» **WHAT THIS TASK INVOLVES**
Return verbatim the run of lines that opens with the line holding "Protein: ELP3 (elongator" and closes with the last line of the records.
↓
Organism: Homo sapiens
Source: PhosphoSitePlus regulatory sites

Modified sites with a known effect (1):
- Y202 phosphorylation: GHTSNNIyEAVKYSE | domain Radical_SAM | process: carcinogenesis, induced; cell growth, induced; transcription, induced | PMID 31341009

Protein: ELP3 (elongator acetyltransferase complex subunit 3)
Protein type: ACETYLTRANSFERASE; Acetyltransferase; EC 2.3.1.48
UniProt: Q9H9T3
↑
» **WRITTEN ANSWER**
Protein: ELP3 (elongator acetyltransferase complex subunit 3)
Protein type: ACETYLTRANSFERASE; Acetyltransferase; EC 2.3.1.48
UniProt: Q9H9T3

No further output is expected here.